При последнем свидании с Виноградовым, состоявшемся за несколько дней до смерти, Габович, полный энергии и жизненных сил, высказывал желание посмотреть новую редакцию «Ромео и Джульетты», осуществленную новосибирской труппой. А когда в эти дни болезнь помешала Габовичу явиться на заседание Художественного совета театра (самым аккуратным членом которого он всегда был), он прислал подробное письмо, в котором излагал свою точку зрения на предстоящую постановку балета «Асель». До последнего дня своей жизни Габович продолжал служить, служить и еще раз служить любимому делу.
*
В трудные осенние дни 1941 года Большой театр эвакуировался. Оставшимся в Москве актерам и работникам театра выдали по пуду муки и, поблагодарив за труды, уволили.

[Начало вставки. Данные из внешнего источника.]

Guanine ribonucleotide degradation, GMP => Urate (module M00959, partly present)
1. GMP <=> Guanosine. GMP + H2O <=> Guanosine + Orthophosphate (R01227, EC 3.1.3.5). Catalysed by 5'-nucleotidase: Rxyl_0306; 5'/3'-nucleotidase: Rxyl_2311.
2. Guanosine <=> Guanine. Guanosine + Orthophosphate <=> Guanine + alpha-D-Ribose 1-phosphate (R02147, EC 2.4.2.1). Catalysed by purine-nucleoside phosphorylase: Rxyl_0606; purine-nucleoside/S-methyl-5'-thioadenosine phosphorylase / adenosine deaminase: Rxyl_1488.
3. Guanine <=> Xanthine. Reaction R01676. No gene of this genome is placed on this step.
4. Xanthine <=> Urate. Reaction R02103 or R02107. No gene of this genome is placed on this step.

Sulfoquinovosyldiacylglycerol (SQDG) biosynthesis, glucose-1P => SQDG (module M01048, partly present)
1. D-Glucose 1-phosphate <=> UDP-glucose. Reaction R00289. No gene of this genome is placed on this step.
2. UDP-glucose <=> UDP-6-sulfoquinovose. UDP-glucose + Sulfite <=> UDP-6-sulfoquinovose + H2O (R05775, EC 3.13.1.1). Catalysed by UDP-sulfoquinovose synthase: Rxyl_1240.
3. UDP-6-sulfoquinovose + 1,2-Diacyl-sn-glycerol <=> Sulfoquinovosyldiacylglycerol. UDP-6-sulfoquinovose + 1,2-Diacyl-sn-glycerol <=> Sulfoquinovosyldiacylglycerol + UDP (R06867). Catalysed by sulfoquinovosyltransferase: Rxyl_1298.

Zeaxanthin biosynthesis, lycopene => beta-carotene => zeaxanthin (module M01045, partly present)
1. Lycopene <=> gamma-Carotene (R05341, EC 5.5.1.19). Catalysed by lycopene beta-cyclase: Rxyl_2038, Rxyl_3060.
2. gamma-Carotene <=> beta-Carotene (R03824, EC 5.5.1.19). Catalysed by lycopene beta-cyclase: Rxyl_2038, Rxyl_3060.
3. beta-Carotene => beta-Cryptoxanthin. Reaction R07558. No gene of this genome is placed on this step.
4. beta-Cryptoxanthin => Zeaxanthin. Reaction R07559. No gene of this genome is placed on this step.

Further reactions
  Acetoacetyl-[acp] <=> (3R)-3-Hydroxybutanoyl-[acyl-carrier protein]. (3R)-3-Hydroxybutanoyl-[acyl-carrier protein] + NADP+ <=> Acetoacetyl-[acp] + NADPH + H+ (R04533, EC 1.1.1.100). Catalysed by 3-oxoacyl-[acyl-carrier protein] reductase: Rxyl_1381, Rxyl_2335, Rxyl_2394, Rxyl_2415, Rxyl_2740, Rxyl_3007.
  (3R)-3-Hydroxybutanoyl-[acyl-carrier protein] <=> But-2-enoyl-[acyl-carrier protein]. (3R)-3-Hydroxybutanoyl-[acyl-carrier protein] <=> But-2-enoyl-[acyl-carrier protein] + H2O (R04428, EC 4.2.1.59). Catalysed by 3-hydroxyacyl-[acyl-carrier-protein] dehydratase: Rxyl_1380.
  Butyryl-[acp] + Malonyl-[acyl-carrier protein] <=> 3-Oxohexanoyl-[acp]. Butyryl-[acp] + Malonyl-[acyl-carrier protein] <=> 3-Oxohexanoyl-[acp] + CO2 + Acyl-carrier protein (R04952, EC 2.3.1.179). Catalysed by 3-oxoacyl-[acyl-carrier-protein] synthase II: Rxyl_1081, Rxyl_1383.
  3-Oxohexanoyl-[acp] <=> (3R)-3-Hydroxyhexanoyl-[acyl-carrier protein]. (3R)-3-Hydroxyhexanoyl-[acyl-carrier protein] + NADP+ <=> 3-Oxohexanoyl-[acp] + NADPH + H+ (R04953, EC 1.1.1.100). Catalysed by 3-oxoacyl-[acyl-carrier protein] reductase: Rxyl_1381, Rxyl_2335, Rxyl_2394, Rxyl_2415, Rxyl_2740, Rxyl_3007.
  (3R)-3-Hydroxyhexanoyl-[acyl-carrier protein] <=> trans-Hex-2-enoyl-[acp]. (3R)-3-Hydroxyhexanoyl-[acyl-carrier protein] <=> trans-Hex-2-enoyl-[acp] + H2O (R04954, EC 4.2.1.59). Catalysed by 3-hydroxyacyl-[acyl-carrier-protein] dehydratase: Rxyl_1380.
  Hexanoyl-[acp] + Malonyl-[acyl-carrier protein] <=> 3-Oxooctanoyl-[acp]. Hexanoyl-[acp] + Malonyl-[acyl-carrier protein] <=> 3-Oxooctanoyl-[acp] + CO2 + Acyl-carrier protein (R04957, EC 2.3.1.179). Catalysed by 3-oxoacyl-[acyl-carrier-protein] synthase II: Rxyl_1081, Rxyl_1383.
  3-Oxooctanoyl-[acp] <=> (3R)-3-Hydroxyoctanoyl-[acyl-carrier protein]. (3R)-3-Hydroxyoctanoyl-[acyl-carrier protein] + NADP+ <=> 3-Oxooctanoyl-[acp] + NADPH + H+ (R04536, EC 1.1.1.100). Catalysed by 3-oxoacyl-[acyl-carrier protein] reductase: Rxyl_1381, Rxyl_2335, Rxyl_2394, Rxyl_2415, Rxyl_2740, Rxyl_3007.
  (3R)-3-Hydroxyoctanoyl-[acyl-carrier protein] <=> trans-Oct-2-enoyl-[acp]. (3R)-3-Hydroxyoctanoyl-[acyl-carrier protein] <=> trans-Oct-2-enoyl-[acp] + H2O (R04537, EC 4.2.1.59). Catalysed by 3-hydroxyacyl-[acyl-carrier-protein] dehydratase: Rxyl_1380.
  Octanoyl-[acp] + Malonyl-[acyl-carrier protein] <=> 3-Oxodecanoyl-[acp]. Octanoyl-[acp] + Malonyl-[acyl-carrier protein] <=> 3-Oxodecanoyl-[acp] + CO2 + Acyl-carrier protein (R04960, EC 2.3.1.179). Catalysed by 3-oxoacyl-[acyl-carrier-protein] synthase II: Rxyl_1081, Rxyl_1383.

Но не прошло и двух дней, как 18 октября, в 10 часов утра, всех вызвали снова. Когда все собрались, на сцену вышел Габович и сказал самую короткую речь, которую когдалибо слышали в театре: «Завтра, 19 октября, по распоряжению правительства мы открываем фронтовой Большой театр. Прошу с этого дня являться в Филиал в 10.00». Его необычный вид, ладно сидящая на нем военная форма и лаконичная речь у каждого вызвали желание, как говорится, подтянуть ремень.
И с того дня до самого возвращения основной труппы из Куйбышева Большой фронтовой театр работал ежедневно — без отпусков, без единого выходного дня, не зная усталости. И как работал! Спектакли шли днем. От зрителей порой буквально пахло дымом пороха! В аванложе, рядом со столом директора театра М. Габовича был командный пункт начальника военно-воздушной обороны Москвы, генерала Журавлева, на который через определенные промежутки времени поступали сводки. В такой атмосфере жил и работал коллектив. И хотя не хватало ни рук, ни декораций, ни костюмов, ни актеров, балетный и оперный репертуар восстанавливался с космической скоростью. И не только восстанавливался, но и... создавался заново.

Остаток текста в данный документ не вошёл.